YOUR OBJECTIVE: Check every line of the records below for the string "rich" and copy the ones that have it.

EXERCISE INPUT:
Organism: Gallus gallus
Source: miRDB v6.0
Method: targets predicted by MirTarget, scored from 50 to 100; a score above 80 is most likely real

Predicted targets, score 80 to 90 (80):
- PUM2 (pumilio RNA binding family member 2)
- PRELID3B (PRELI domain containing 3B)
- TFCP2L1 (transcription factor CP2 like 1)
- SPTAN1 (spectrin alpha, non-erythrocytic 1)
- FOXN3 (forkhead box N3)
- ZBTB44 (zinc finger and BTB domain containing 44)
- SMAD6 (SMAD family member 6)
- SLC9A7 (solute carrier family 9 member A7)
- PDZD8 (PDZ domain containing 8)
- HOXA5 (homeobox A5)
- TTYH1 (tweety family member 1)
- BMPR1A (bone morphogenetic protein receptor type 1A)
- UBL3 (ubiquitin like 3)
- CACNA1D (calcium voltage-gated channel subunit alpha1 D)
- EDEM3 (ER degradation enhancing alpha-mannosidase like protein 3)
- SMC2 (structural maintenance of chromosomes 2)
- SCD (stearoyl-CoA desaturase)
- NTRK2 (neurotrophic receptor tyrosine kinase 2)
- COLEC11 (collectin subfamily member 11)
- ATF7IP (activating transcription factor 7 interacting protein)
- LTN1 (listerin E3 ubiquitin protein ligase 1)
- NAV3 (neuron navigator 3)
- PPP4R4 (protein phosphatase 4 regulatory subunit 4)
- ZDHHC21 (zinc finger DHHC-type containing 21)
- RAPGEF2 (Rap guanine nucleotide exchange factor 2)
- AGR2 (anterior gradient 2, protein disulphide isomerase family member)
- ACTL6A (actin like 6A)
- ARMC2 (armadillo repeat containing 2)
- PEDS1 (plasmanylethanolamine desaturase 1)
- P4HB (prolyl 4-hydroxylase subunit beta)
- FYB1 (FYN binding protein 1)
- UBE2D3 (ubiquitin conjugating enzyme E2 D3)
- SON (SON DNA binding protein)
- ATP6V1E1 (ATPase H+ transporting V1 subunit E1)
- SPIN1L (spindlin 1 like)
- SEPTIN2L (septin 2 like)
- OTOP3 (otopetrin 3)
- LIMK1 (LIM domain kinase 1)
- AP2A2 (adaptor related protein complex 2 alpha 2 subunit)
- TRIM36 (tripartite motif containing 36)
- PNISR (PNN interacting serine and arginine rich protein)
- IGF2BP3 (insulin like growth factor 2 mRNA binding protein 3)
- SET (SET nuclear proto-oncogene)
- SRPX (sushi repeat containing protein X)
- FAM20C (FAM20C golgi associated secretory pathway kinase)
- PRUNE2 (prune homolog 2)
- GNAZ (G protein subunit alpha z)
- APBA2 (amyloid beta precursor protein binding family A member 2)
- MSANTD2 (Myb/SANT DNA binding domain containing 2)
- FAM168B (family with sequence similarity 168 member B)
- DDX17 (DEAD-box helicase 17)
- MIER3 (MIER family member 3)
- OMP (olfactory marker protein)
- NOL4 (nucleolar protein 4)
- SLIT3 (slit guidance ligand 3)
- CCSER1 (coiled-coil serine rich protein 1)
- MCM6 (minichromosome maintenance complex component 6)
- ISPD (isoprenoid synthase domain containing)
- SUZ12 (SUZ12 polycomb repressive complex 2 subunit)
- MAP1LC3C (microtubule associated protein 1 light chain 3 gamma)
- LANCL3 (LanC like 3)
- EIF5B (eukaryotic translation initiation factor 5B)
- GNG4 (G protein subunit gamma 4)
- NKX6-2 (NK6 homeobox 2)
- CSMD3 (CUB and Sushi multiple domains 3)
- GALNT13 (polypeptide N-acetylgalactosaminyltransferase 13)
- RHBDD2 (rhomboid domain containing 2)
- ANKRD40 (ankyrin repeat domain 40)
- TRIM67 (tripartite motif containing 67)
- ARFGEF1 (ADP ribosylation factor guanine nucleotide exchange factor 1)
- RBM11 (RNA binding motif protein 11)
- CD83 (CD83 molecule)
- VSTM2A (V-set and transmembrane domain containing 2A)
- TMED7 (transmembrane p24 trafficking protein 7)
- BEND6 (BEN domain containing 6)
- ASMTL (acetylserotonin O-methyltransferase like)
- RABGGTB (Rab geranylgeranyltransferase beta subunit)
- DCLK1 (doublecortin like kinase 1)
- SLC15A4 (solute carrier family 15 member 4)
- PDP2 (pyruvate dehyrogenase phosphatase catalytic subunit 2)

Predicted targets, score 90 to 100 (42):
RAP2B SKP1 SLC25A4 NHLRC1 NALCN SLC2A13 TNFAIP8L3 MED13 TCF7L2 ARID1B BRD1 PDPK1 GSL STEEP1 MAPK8IP3 ABHD2 MMRN2 MSL2 CLDN19 TMC7 B4GALT6 GCLM PLS3 FOXF2 IVNS1ABP
UBE2E3 TMEFF1 CERT1 FAM91A1 MAPKAPK3 GPATCH1 ZCCHC10 NRIP1 USP3 XKR4 DLL1 HS6ST3 KIAA1328 NAMPTP1 ZFAND5 CXCL12 TRAPPC3L

Transcript models since retired from RefSeq, score 80 or more (83):
XM_015277634, XM_015280265, XM_015287741, XM_015284965, XM_015296705, XM_015277334, XM_015277301, XM_015286513, XM_004947065, XM_004947064, XM_015289564, XM_015280105, XM_015275439, XM_015280267, XM_004947062, XM_415769, XM_424470, XM_015296702, XM_015286616, XM_015278650, XM_015284966, XM_015296703, XM_015288555, XM_015277342, XM_015287740,
XM_015284844, XM_015298054, XM_015298735, XM_015277636, XM_015283933, XM_015280305, XM_015284967, XM_015280251, XM_015288349, XM_015293586, XM_015288548, XM_015280450, XM_004949879, XM_004947066, XM_015296708, XM_015288556, XM_015287742, XM_004935459, XM_015277567, XM_004947068, XM_015288987, XM_015288554, XM_015298051, XM_015298743, XM_015278953,
XM_015284946, XM_015280252, XM_015284971, XM_015288348, XM_015296714, XM_015292497, XM_015280266, XM_015280302, XM_015281046, XM_015280303, XM_015286613, XM_004945034, XM_015300449, XM_015277635, XM_015280831, XM_015280830, XM_015277337, XM_015293582, XM_015286614, XM_015280834, XM_003640519, XM_015284964, XM_015284959, XM_015287743, XM_015280833,
XM_015277341, XM_015280301, XM_015280304, XM_004947063, XM_015279932, XM_015296712, XM_015280829, XM_015298053

microRNA: gga-miR-499-3p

OUTPUT BELOW:
- PNISR (PNN interacting serine and arginine rich protein)
- CCSER1 (coiled-coil serine rich protein 1)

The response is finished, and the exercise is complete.